Structural Charging and Replenishment Policies for Battery Swapping Charging System Operation Under Uncertainty

We study the joint battery charging and replenishment scheduling of a battery swapping charging system (BSCS) considering random electric vehicle (EV) arrivals, renewable generation, and electricity prices. We formulate the problem as a Markov decision process with an objective to minimize the expected sum of the operation cost (battery charging and replenishment cost) and the waiting cost of EV customers. The joint scheduling problem is challenging due to the stochasticity in EV arrivals, renewable generation, and electricity prices, as well as the curse of dimensionality in the system state and action spaces.
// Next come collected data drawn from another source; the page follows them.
Vitamin B2 metabolism in Campylobacter jejuni subsp jejuni LMG 23264
Subsystem of AGORA2 Campylobacter jejuni subsp jejuni LMG 23264, a genome-scale metabolic model of Campylobacter jejuni subsp jejuni LMG 23264, version 2.01. It holds 11 reactions and 11 genes.

reaction | equation | compartment | EC | gene rule | PMID
3,4-Dihydroxy-2-butanone-4-phosphate synthase | D-ribulose 5-phosphate(2-) => 3,4-dihydroxy-2-butanone 4-phosphate + Formate + H+ | cytosol | 4.1.99.12 | 889243.3.9_6.peg | -
riboflavin synthase | 4-(1-D-Ribitylamino)-5-aminouracil + 3,4-dihydroxy-2-butanone 4-phosphate => 6,7-Dimethyl-8-(1-D-ribityl)lumazine + 2 H2O + phosphate | cytosol | 2.5.1.9 | 889243.3.1185_8.peg | -
riboflavin synthase | 2 6,7-Dimethyl-8-(1-D-ribityl)lumazine => 4-(1-D-Ribitylamino)-5-aminouracil + Riboflavin | cytosol | 2.5.1.9 | 889243.3.1305_10.peg | -
Riboflavin Kinase | ATP + Riboflavin => ADP + FMN + H+ | cytosol | 2.7.1.26 | 889243.3.1351_17_19.peg | -
FMN Adenylyltransferase | ATP + FMN + H+ => FAD + Diphosphate | cytosol | 2.7.7.2 | 889243.3.1351_17_19.peg | -
diaminohydroxyphosphoribosylaminopryrimidine deaminase (25drapp) | 2,5-Diamino-6-(ribosylamino)-4-(3H)-pyrimidinone 5-phosphate + H2O + H+ => 5-Amino-6-(5-phosphoribosylamino)uracil + Ammonium | cytosol | 3.5.4.26 | 889243.3."273_2_5.peg or 889243.3.711_4".peg | -
5-amino-6-(5-phosphoribosylamino)uracil reductase | 5-Amino-6-(5-phosphoribosylamino)uracil + H+ + NADPH => 5-Amino-6-(5-phosphoribitylamino)uracil + NADP+ | cytosol | 1.1.1.193 | 889243.3.273_2_5.peg | -
pyrimidine phosphatase | 5-Amino-6-(5-phosphoribitylamino)uracil + H2O => 4-(1-D-Ribitylamino)-5-aminouracil + phosphate | cytosol | 3.1.3.- | - | -
GTP cyclohydrolase II | GTP + 3 H2O => 2,5-Diamino-6-hydroxy-4-(5-phosphoribosylamino)-pyrimidine + Formate + 2 H+ + Diphosphate | cytosol | 3.5.4.25 | 889243.3."481.peg or 889243.3.9_6".peg | -
diaminohydroxyphosphoribosylaminopyrimidine deaminase | 2,5-Diamino-6-hydroxy-4-(5-phosphoribosylamino)-pyrimidine + H2O + H+ => 5-Amino-6-(5-phosphoribosylamino)uracil + Ammonium | cytosol | 3.5.4.26 | CJE110_RS07825 and CJE110_RS07825 | -
GTP diphosphokinase | ATP + GTP => AMP + Guanosine 3-diphosphate 5-triphosphate + H+ | cytosol | 2.7.6.5 | CJE110_RS03045 | -
EMBL GEMs Staphylococcus xylosus HKUOPL8: Anaplerotic Reactions
Organism: Staphylococcus xylosus HKUOPL8
5 reactions and 5 genes.
The model file names no subsystems; reactions are grouped by the subsystem or pathway that their identifiers have in BiGG, VMH, KEGG or MetaCyc.

1. Malic enzyme (NAD), EC 1.1.1.39
   L-Malate + NAD+ → CO2 + NADH + Pyruvate  (cytosol)
   Genes: DYA11_RS11025 or WP_038678711.1

2. Malic enzyme (NADP), EC 1.1.1.40
   L-Malate + NADP+ → CO2 + NADPH + Pyruvate  (cytosol)
   Genes: DYA11_RS11025

3. Inorganic diphosphatase, EC 3.6.1.1
   H2O + Diphosphate → H+ + 2 Phosphate  (cytosol)
   Genes: DYA11_RS04730 or DYA11_RS05905

4. Inorganic triphosphatase, EC 3.6.1.25
   H2O + Inorganic triphosphate → H+ + Phosphate + Diphosphate  (cytosol)
   Genes: DYA11_RS05905

5. Phosphoenolpyruvate carboxykinase, EC 4.1.1.49
   ATP + Oxaloacetate → ADP + CO2 + Phosphoenolpyruvate  (cytosol)
   Genes: pckA

Genes: DYA11_RS11025, WP_038678711.1, DYA11_RS04730, DYA11_RS05905, pckA
One subsystem of 1262700.0 (lanl/friendlyNets), a genome-scale metabolic model of Anaerotruncus sp. CAG:528: 3 reactions and 2 genes.
The model file names no subsystems; reactions are grouped by the subsystem or pathway that their identifiers have in BiGG, VMH, KEGG or MetaCyc.

reaction | equation | compartment | EC | gene rule | PMID
ATP:D-fructose-6-phosphate 1-phosphotransferase | D-fructose-6-phosphate + ATP -> D-fructose-1,6-bisphosphate + ADP + H+ | cytosol | 2.7.1.11 | CDA12350.1 | -
D-fructose-1,6-bisphosphate D-glyceraldehyde-3-phosphate-lyase (glycerone-phosphate-forming) | D-fructose-1,6-bisphosphate <-> Glycerone-phosphate + Glyceraldehyde3-phosphate | cytosol | 4.1.2.13 | CDA13118.1 | -
S-(hydroxymethyl)glutathione synthase | Formaldehyde + GSH <-> S-(Hydroxymethyl)glutathione | cytosol | 4.4.1.22 | - | -

Subsystem: Methane metabolism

To reduce the dimension of the action space, we propose to integrate structural properties into BSCS operation, i.e., the threshold-charging (TC) and least demand first (LDF) structures into the charging policy, and the (s, S) structure into the replen-ishment policy (when the number of fully-charged batteries at a battery swapping station is below s, the inventory is replenished to a higher threshold S). Numerical experiments on real-world data show that the proposed SAC+TC+(s, S) approach saves 7.16%-78.61% and 6.53%-93.73% of total average cost resulting from various structural charging and replenishment policies and the vanilla soft actor-critic (SAC) algorithm under different settings.

Automated summary

This study addresses the joint battery charging and replenishment scheduling problem in a battery swapping charging system, taking into account random electric vehicle arrivals, renewable generation, and electricity prices. The proposed approach integrates structural properties, such as threshold-charging and least demand first structures, to reduce the dimensionality of the action space. Experimental results demonstrate that the proposed approach outperforms various structural charging and replenishment policies as well as a vanilla soft actor-critic algorithm, achieving significant cost savings of 7.16%-78.61% and 6.53%-93.73%.